Вот так и работаем. Мажем, клеим, рисуем. Водку пьем. Режем пенопласт. Красим. Трудимся, словом. Вечером оттираем руки ацетоном и переодеваемся. Степаныч стыдливо отворачивается от меня, показывая на своих трусах цветные латки, и кряхтя влазит в брюки. Вязанка Стаканыча уже на пороге, ждет его.

Мы еще сидим минут пять — десять, чтобы не выйти раньше и не попасться на глаза начальству, оставляем воды и хлеба коту, открываем форточку, вешаем на мастерскую замок — и исчезаем. До проходной я помогаю Степанычу донести его ношу, но на проходной отдаю. Меня с ней не пропустят.

За проходной мы расстаемся.
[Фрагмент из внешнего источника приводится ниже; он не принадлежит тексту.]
Purification: benzamidine-Sepharose and phenyl-Sepharose column chromatography [Bothrops pirajai]; CM-Sepharose column chromatography, phenyl-Sepharose CL-4B column chromatography, benzamidine Sepharose and C18 RP column chromatography [Bothrops pauloensis]; DEAE cellulose column chromatography and Sephadex G-100 gel filtration [Bungarus caeruleus]; DEAE Sepharose F column chromatography and Source 30 column chromatography [Deinagkistrodon acutus]; G-75 gel filtration, HPLC-Shodex ES-502N 7C column chromatography, and Lentil lectin column chromatography [Bothrops atrox]; HPLC AP1 column chromatography and Superdex 75 gel filtration [Bothrops insularis]; ion-exchange column chromatography, Sephadex G-75 gel filtration and C4 reverse phase protein pack SP 5PW chromatography [Gloydius ussuriensis]; Mono Q and heparin column chromatography [Bothrops jararaca]; Protein Pack SP 5PW anion exchange chromatography and Superdex 200 gel filtration [Bothrops marajoensis]; Sephacryl S-200 gel filtration, Sephacryl S-300 gel filtration, and DEAE Sepharose CL-6B column chromatography [Bothrops leucurus]; Sephacryl S200 column chromatography [Crotalus durissus cumanensis]; Sephacryl S200 gel filtration and MonoQ column chromatography [Lachesis muta]; Sephadex G-100 gel filtration, DEAE-cellulose column chromatography, and phenyl-agarose column chromatography [Vipera berus berus]; Sephadex G-100 gel filtration, HPS-7 column chromatography, DEAE-cellulose DE52 column chromatography, and CM-cellulose CM52 column chromatography [Macrovipera lebetina]; Sephadex G-100 gel filtration, Q column chromatography, and HiTrap heparin column chromatography [Ophiophagus hannah]; Sephadex G-50 SF gel filtration, CM-cellulose CM52 column chromatography, and HPS-7 column chromatography [Naja oxiana]; Sepharose-IDA column chromatography, phenyl-Sepharose column chromatography, and Sephadex G-100 gel filtration [Bothrops alternatus]; Source 15Q column chromatography and Superose 12 gel filtration [Aplysia punctata]; SP-Sepharose column chromatography and heparin-Sepharose column chromatography [Bungarus fasciatus]; Superdex 75 gel filtration, Mono Q column chromatography, and heparin-Sepharose column chromatography [Daboia russelii]
Names used: ACTX-8 [Deinagkistrodon acutus]; LAAO [Calloselasma rhodostoma, Bothrops atrox, Bothrops marajoensis, Bothrops jararaca, Ophiophagus hannah, Lachesis muta, Naja oxiana, Macrovipera lebetina, Deinagkistrodon acutus, Bungarus fasciatus, Gloydius ussuriensis, Bothrops pauloensis, Crotalus durissus cumanensis, Bothrops leucurus, Vipera berus berus, Aplysia punctata]; LAAO-I [Bothrops alternatus]; LAAOI [Bothrops pirajai]; LAO [Daboia russelii, Bungarus caeruleus, Bothrops insularis]

BRENDA reference 742345
Organisms: Gadus morhua
Protein: A0A0C6EYL8
Natural substrates and products: L-Lys + H2O + O2 -> 6-amino-2-oxo-hexanoic acid + NH3 + H2O2; the enzyme is inactive with D-Lys
Function: physiological function (the enzyme is an important effector of antibacterial defence in Atlantic cod)
Expression: up-regulated (the relative mRNA level of the enzyme increases significantly in the gills, the spleen and the head kidney (up to 8fold) of fish that are challenged with Vibrio anguillarum)
Source tissue: gill; head kidney; skin; spleen
Names used: LAO
Pathway figure: Chemical structural diversity of natural dietary polyphenols and its association with biological activity
Paper: Dietary polyphenols and hepatocellular carcinoma: protective mechanisms, challenges, and future directions. Tonghua Yang, et al. Discov Oncol. 2026 Dec;17(NA). PMC13149722, F4

Caption: The chemical structural diversity of natural dietary polyphenols and its association with biological activity. This figure systematically reveals the classification of the chemical structures of natural dietary polyphenols. The common structural feature is the presence of one or more phenolic rings, and they are classified as flavonoids (such as EGCG, quercetin) and non-flavonoids (such as resveratrol, chlorogenic acid). Flavonoids share the core skeleton of benzopyranone, and the differences in their hydroxylation, methoxylation and glycosylation patterns determine their unique biological activity, solubility and bioavailability. These intricate chemical structures collectively form the molecular basis for polyphenols to regulate multiple signaling pathways and exert anti-liver cancer effects
Possible Homo sapiens genes, matched automatically to the figure's text: MVP, MVK, MVD, KLHL27

Caption: Schematic of the putative biosynthetic pathway of DAs in Aconitum plants. The precursors for DA biosynthesis are generated from the Methylerythritol (MEP) and Mevalonate (MVA) pathways. The specific genes within the red-marked enzyme families have been identified, while those marked in gray remain undiscovered, and the enzyme genes marked in blue are predicted from transcriptome sequencing but have not been experimentally validated. DA skeleton rearrangement: cyclases and CYP450; skeleton decoration: CYP450, OMT, and BAHD acyltransferases. Abbreviations: AACT (acetoacetyl-CoA thiolase), HMGR (3-hydroxy-3-methylglutaryl-CoA reductase), HMGS (3-hydroxy-3-methylglutaryl-CoA synthase), MVK (mevalonate kinase), PMK (phosphomevalonate kinase), MVD (mevalonate diphosphate decarboxylase), DXS (1-deoxy-D-xylulose 5-phosphate synthase), DXR (1-deoxy-D-xylulose 5-phosphate reductoisomerase), MCT (2-C-methyl-D-erythritol-4-phosphate cytidylyltransferase), CMK (4-diphosphocytidyl-2-C-methyl-D-erythritol kinase), MDS (2-C-methyl-D-erythritol 2,4-cyclodiphosphate synthase), HDS ((E) -4-hydroxy-3-methylbut-2-enyl-diphosphate synthase )IPPI (isopentenyl diphosphate isomerase), GGPPS (geranylgeranyl pyrophosphate synthase), CPS (ent-copalyl diphosphate synthase), KSL (ent-kaurene synthase-like), KOX (ent-Kaurene oxidase), AS (ent-atisane synthase), AO (ent-atisane oxidases), ATF (L-serine aminotransferases), CYP450 (Cytochrome P450 monooxygenase), and OMT (O-methyltransferase)
Paper: Multi-Omics on Traditional Medicinal Plant of the Genus Aconitum: Current Progress and Prospect. Ting Wang, et al. Molecules. 2025 Jan;30(1). PMC11722372, F2
Pathway figure: The putative biosynthetic pathway of DAs in Aconitum plants
MYCN: pathway-derived functional interactions
Reactome functional interaction network. Organism: Homo sapiens.

MYCN inhibits (-) and is acted on by [activation, inhibition] MYF5, MYF6, MYOD1, MYOG, RARA, RXRA, TCF3.
MYCN is acted on by [activation] SP1.
MYCN is acted on by [catalysis, same reaction] EP300, HELLS, SMAD4.
MYCN is acted on by [catalysis, shared input] TCF7L1, TCF7L2.
MYCN is acted on by [catalysis] ARID1A, BCL9, CREBBP, CTNNB1, EP400, HLTF, LEF1, PYGO1, PYGO2, SMAD1, SMARCA1, SMARCA2, SMARCA4, SMARCA5, SMARCAL1, SMARCB1, SMARCC1, SMARCC2, SMARCD1, SMARCD2, SMARCD3, SMARCE1, SRCAP.
MYCN is acted on by [expression control] PAX5, RAD21, SP3.
MYCN is functionally linked, without direction, to [same reaction] KLF16, SMAD3.
LEU-tRNAs (cpd27383) in ModelSEED biochemistry

formula C28H35N11O21P3R, charge -2; SMILES *OP(=O)(O)OC[C@H]1O[C@@H](n2ccc(N)nc2=O)[C@H](O)[C@@H]1OP(=O)([O-])OC[C@H]1O[C@@H](n2ccc(N)nc2=O)[C@H](O)[C@@H]1OP(=O)([O-])OC[C@H]1O[C@@H](n2cnc3c(N)ncnc32)[C@H](O)[C@@H]1O

Synonyms: TRNA(LEU); a tRNALeu

MetaCyc LEU-tRNAs

Formed in:
- 1-amino-2-phosphorylethylphosphonate + Charged-LEU-tRNAs <=> Phosphate + H+ + [1-(2-amino-4-methylpentanamido)ethenyl]phosphonate + LEU-tRNAs (rxn22313, EC 2.3.2.-)
- Charged-LEU-tRNAs + Protein-N-terminal-L-Arginine <=> LEU-tRNAs + L-leucyl-L-arginyl-Protein (rxn40583, EC 2.3.2.6)
- H+ + Charged-LEU-tRNAs + Charged-PHE-tRNAs <=> LEU-tRNAs + PHE-tRNAs + Cyclo(L-leucyl-L-phenylalanyl) (rxn42100, EC 2.3.2.20)
- Charged-LEU-tRNAs + Proteins-With-N-Terminal-Asp <=> LEU-tRNAs + N-terminal-L-leucyl-L-aspartyl-Protein (rxn43057, EC 2.3.2.29)
- 2 Charged-LEU-tRNAs <=> 2 LEU-tRNAs + Cyclo(L-leucyl-L-leucyl) (rxn45534, EC 2.3.2.22)
- Charged-LEU-tRNAs + Protein-N-terminal-L-Lysine <=> LEU-tRNAs + L-leucyl-L-lysyl-Protein (rxn46385)
- Charged-LEU-tRNAs + L-Glutamyl-Peptides <=> LEU-tRNAs + N-terminal-L-leucyl-L-glutamyl-Protein (rxn47841)
- H+ + Charged-LEU-tRNAs + [(S)-1-aminoethyl]phosphonate <=> LEU-tRNAs + hydrogen (1S)-1-[(2S)-2-amino-4-methylpentanamido]ethylphosphonate (rxn59677)
Consumed in:
- ATP + L-Leucine + LEU-tRNAs <=> PPi + AMP + H+ + Charged-LEU-tRNAs (rxn20029, EC 6.1.1.4)
- ATP + L-Leucine + LEU-tRNAs <=> PPi + AMP (rxn44809, EC 6.1.1.4)
# hsa-miR-3691-5p

Organism: Homo sapiens
Source: DIANA-TarBase

Experimentally supported targets (29):
ATL3 ATXN1L BLNK CASC3 CD300A CFAP298 CHD8 CLDND1 ETS1 FADS1 FHIP2A HECW1 INO80D KAT6A LETM1 MGA MYC NHLRC2 NUP155 PHAF1 REEP3 RORA SEC24C SKAP2 TET3
TMEM140 ZFP36 ZNF146 ZNF460
Localisation in Pseudoalteromonas hodoensis: extracellular [Chi 2014a]
Subunits in Pseudoalteromonas hodoensis: x * 35000, SDS-PAGE [Chi 2014a]
Molecular weight in Pseudoalteromonas hodoensis: 35000 Da (x * 35000, SDS-PAGE) [Chi 2014a]
pH optimum in Pseudoalteromonas hodoensis: 7 (at 45°C) [Chi 2014a]
pH range in Pseudoalteromonas hodoensis: 8-10 (above 90% activity is obtained at pH 8.0 and 9.0. Less than 60% of the maximum activity is detected at pH 10.0) [Chi 2014a]
Temperature optimum in Pseudoalteromonas hodoensis: 45 °C [Chi 2014a]
Temperature range in Pseudoalteromonas hodoensis: 40-60 °C (approximately 90 and 60% of the maximum activity is detected at 50 and 40 °C, respectively, but drastic reduction of activity (50%) is observed at 60°C) [Chi 2014a]
Purification in Pseudoalteromonas hodoensis: ammonium sulfate precipitation, Resource Q column chromatography, and Superdex 200 gel filtration [Chi 2014a]
Natural substrates and products in Pseudoalteromonas sp. JYBCL 1: agarose + H2O -> neoagarohexaose + neoagarotetraose + neoagarobiose [Jung 2012b]
Localisation in Pseudoalteromonas sp. JYBCL 1: extracellular [Jung 2012b]
Source tissue in Pseudoalteromonas sp. JYBCL 1: culture condition:D-galactose-grown cell [Jung 2012b]; culture condition:D-xylose-grown cell [Jung 2012b]; culture condition:dextrose-grown cell [Jung 2012b]; culture condition:mannose-grown cell [Jung 2012b]
pH optimum in Pseudoalteromonas sp. JYBCL 1: 6 [Jung 2012b]
pH range in Pseudoalteromonas sp. JYBCL 1: 5-9 (about 30% activity at pH 5.0, 100% activity at pH 6.0, about 60% activity at pH 7.0, about 45% activity at pH 8.0, about 40% activity at pH 9.0) [Jung 2012b]
Temperature optimum in Pseudoalteromonas sp. JYBCL 1: 40 °C [Jung 2012b]
Temperature range in Pseudoalteromonas sp. JYBCL 1: 20-50 °C (about 70% activity at 20°C, about 85% activity at 30°C, 100% activity at 40°C, about 15% activity at 50°C) [Jung 2012b]
Substrates and products in Bacillus subtilis: agarose + H2O -> neoagarohexaose + neoagarotetraose [Li 2019]; Gracilaria lemaneiformis + H2O -> neoagarohexaose + neoagarotetraose [Li 2019]
Localisation in Bacillus subtilis: extracellular [Li 2019]
Subunits in Bacillus subtilis: x * 85000, SDS-PAGE [Li 2019]
pH optimum in Bacillus subtilis: 7 [Li 2019]
Temperature optimum in Bacillus subtilis: 50 °C [Li 2019]
Thermal stability in Bacillus subtilis: 40-80 °C (91.9% and 84.5% of activity are retained after pre-incubation at 40°C and 50°C for 2 h, respectively. 62.5% of the enzyme activity is lost after pre-incubation at 60°C for 2 h, and the enzyme activity is completely lost after pre-incubation at 70°C and 80°C) [Li 2019]
Cloning in Bacillus subtilis: expressed in Escherichia coli BL21(DE3) cells [Li 2019]
Substrates and products in Zobellia galactanivorans: agarose + H2O -> ? (beta-agarase hydrolyzes beta-1,4-linkages of agarose) [Seok 2010]
Localisation in Zobellia galactanivorans: extracellular [Seok 2010]
Post-translational modification in Zobellia galactanivorans: glycoprotein (the enzyme shows about 15% N-linked glycosylation) [Seok 2010]
Subunits in Zobellia galactanivorans: x * 53000, SDS-PAGE [Seok 2010]
Molecular weight in Zobellia galactanivorans: 53000 Da (x * 53000, SDS-PAGE) [Seok 2010]
Cloning in Zobellia galactanivorans: expressed in Pichia pastoris strain GS115 [Seok 2010]
Substrates and products in Vibrio sp. S4: agarose + H2O -> neoagarotetraose + neoagarohexaose [Lee 2015]
Expression in Vibrio sp. S4: up-regulated (enzyme expression is induced by agar) [Lee 2015]
Localisation in Vibrio sp. S4: extracellular [Lee 2015]
pH optimum in Vibrio sp. S4: 7 [Lee 2015]
pH range in Vibrio sp. S4: 6-10 (about 65% activity at pH 6.0, 100% activity at pH 7.0, about 90% activity at pH 8.0, about 55% activity at pH 9.0, about 30% activity at pH 10.0) [Lee 2015]
Temperature optimum in Vibrio sp. S4: 45 °C [Lee 2015]
Temperature range in Vibrio sp. S4: 37-50 °C (the enzyme exhibits about 80%, 98.6% and 87.6% at 37°C, 40°C and 50°C, respectively) [Lee 2015]
Natural substrates and products in Alteromonas sp. GNUM-1: agarose + H2O -> neoagarotetraose + neoagarohexaose + ? (product: main products) [Chi 2014b]; neoagarotetraose + H2O -> neoagarobiose [Chi 2014b]
One subsystem of iJB785, a genome-scale metabolic model of Synechococcus elongatus PCC 7942: 12 reactions and 9 genes.

1. NMN synthetase, EC 2.4.2.12
   H+ + Nicotinamide + 5-Phospho-alpha-D-ribose 1-diphosphate <-> NMN + Diphosphate  (cytosol)
   Genes: SYNPCC7942_RS01045

2. Nicotinamide-nucleotide adenylyltransferase, EC 2.7.7.18, 2.7.7.1
   ATP + H+ + NMN <-> NAD+ + Diphosphate  (cytosol)
   Genes: SYNPCC7942_RS01040 or SYNPCC7942_RS00540

3. Nicotinamide-nucleotide amidase, EC 3.5.1.42
   H2O + NMN -> Ammonium + Nicotinate D-ribonucleotide  (cytosol)
   Genes: SYNPCC7942_RS01425

4. Nicotinic acid mononucleotide pyrophosphorylase, EC 6.3.4.21
   ATP + H2O + Nicotinate + 5-Phospho-alpha-D-ribose 1-diphosphate <-> ADP + Nicotinate D-ribonucleotide + Phosphate + Diphosphate  (cytosol)
   Genes: SYNPCC7942_RS01045

5. Nicotinate-nucleotide adenylyltransferase, EC 2.7.7.18, 2.7.7.1
   ATP + H+ + Nicotinate D-ribonucleotide <-> Deamino-NAD+ + Diphosphate  (cytosol)
   Genes: SYNPCC7942_RS01040 or SYNPCC7942_RS00540

6. Nicotinate-mononucleotide adenylyltransferase, EC 6.3.5.1
   ATP + Deamino-NAD+ + L-Glutamine + H2O -> AMP + L-Glutamate + H+ + NAD+ + Diphosphate  (cytosol)
   Genes: SYNPCC7942_RS00535

7. L-aspartate oxidase, EC 1.4.3.16
   L-Aspartate + O2 -> Hydrogen peroxide + H+ + Iminoaspartate  (cytosol)
   Genes: SYNPCC7942_RS09540

8. Quinolinate synthase, EC 2.5.1.72
   Dihydroxyacetone phosphate + Iminoaspartate -> 2 H2O + Phosphate + Quinolinate  (cytosol)
   Genes: SYNPCC7942_RS07410

9. Nicotinate-nucleotide diphosphorylase (carboxylating), EC 2.4.2.19
   2 H+ + 5-Phospho-alpha-D-ribose 1-diphosphate + Quinolinate -> CO2 + Nicotinate D-ribonucleotide + Diphosphate  (cytosol)
   Genes: SYNPCC7942_RS04890

10. NAD kinase, EC 2.7.1.23
   ATP + NAD+ -> ADP + H+ + NADP+  (cytosol)
   Genes: ppnK or ppnK

11. NAD diphosphatase, EC 3.6.1.22, 3.6.1.9
   H2O + NAD+ -> AMP + 2 H+ + NMN  (cytosol)
   Genes: SYNPCC7942_RS01040

12. L-aspartate oxidase, EC 1.5.99
   L-Aspartate + Fumarate -> H+ + Iminoaspartate + Succinate  (cytosol)
   Genes: SYNPCC7942_RS09540

Genes: SYNPCC7942_RS01045, SYNPCC7942_RS00535, SYNPCC7942_RS01040, SYNPCC7942_RS00540, SYNPCC7942_RS01425, SYNPCC7942_RS09540, SYNPCC7942_RS04890, ppnK, SYNPCC7942_RS07410

Subsystem: Cofactor biosynthesis: Nicotinate and Nicotinamide metabolism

Степаныч смотрит куда-то мимо меня, топчется на одном месте и наконец говорит:

— Ну, ты давай, Роберт, смотри завтра не опаздывай на работу. Работа все-таки работа. Как ни говори.

Он наставляет меня таким образом каждый день, хотя опаздывать мне еще не приходилось.

— Постараюсь, — говорю я, надо подыграть старику.

— Смотри. Все-таки ты помни, кто тебя сюда устроил. Сюда ведь тоже всякого не возьмут.

Да-да, улыбаюсь я. Я помню. Просто ему хочется что-нибудь сказать мне на прощание. Хоть что-нибудь. Все-таки он у нас старший. Заслуженный. Передовой. Опытный. И рекомендация его действительно сыграла роль. Я обещаю ему.

Домой.

КАТЯ-КАТЬКА

Через год после нашей свадьбы с Алисой обнаружилось, что у нее есть ребенок. Девочка восьми лет. Алиса мне рассказала ужасно трогательную историю про физика, который ее обманул и бросил (а обманывать не имел права), — физики тогда еще бросали всех подряд — и скольких они оставили сиротами! Она простила его: он был аспирант.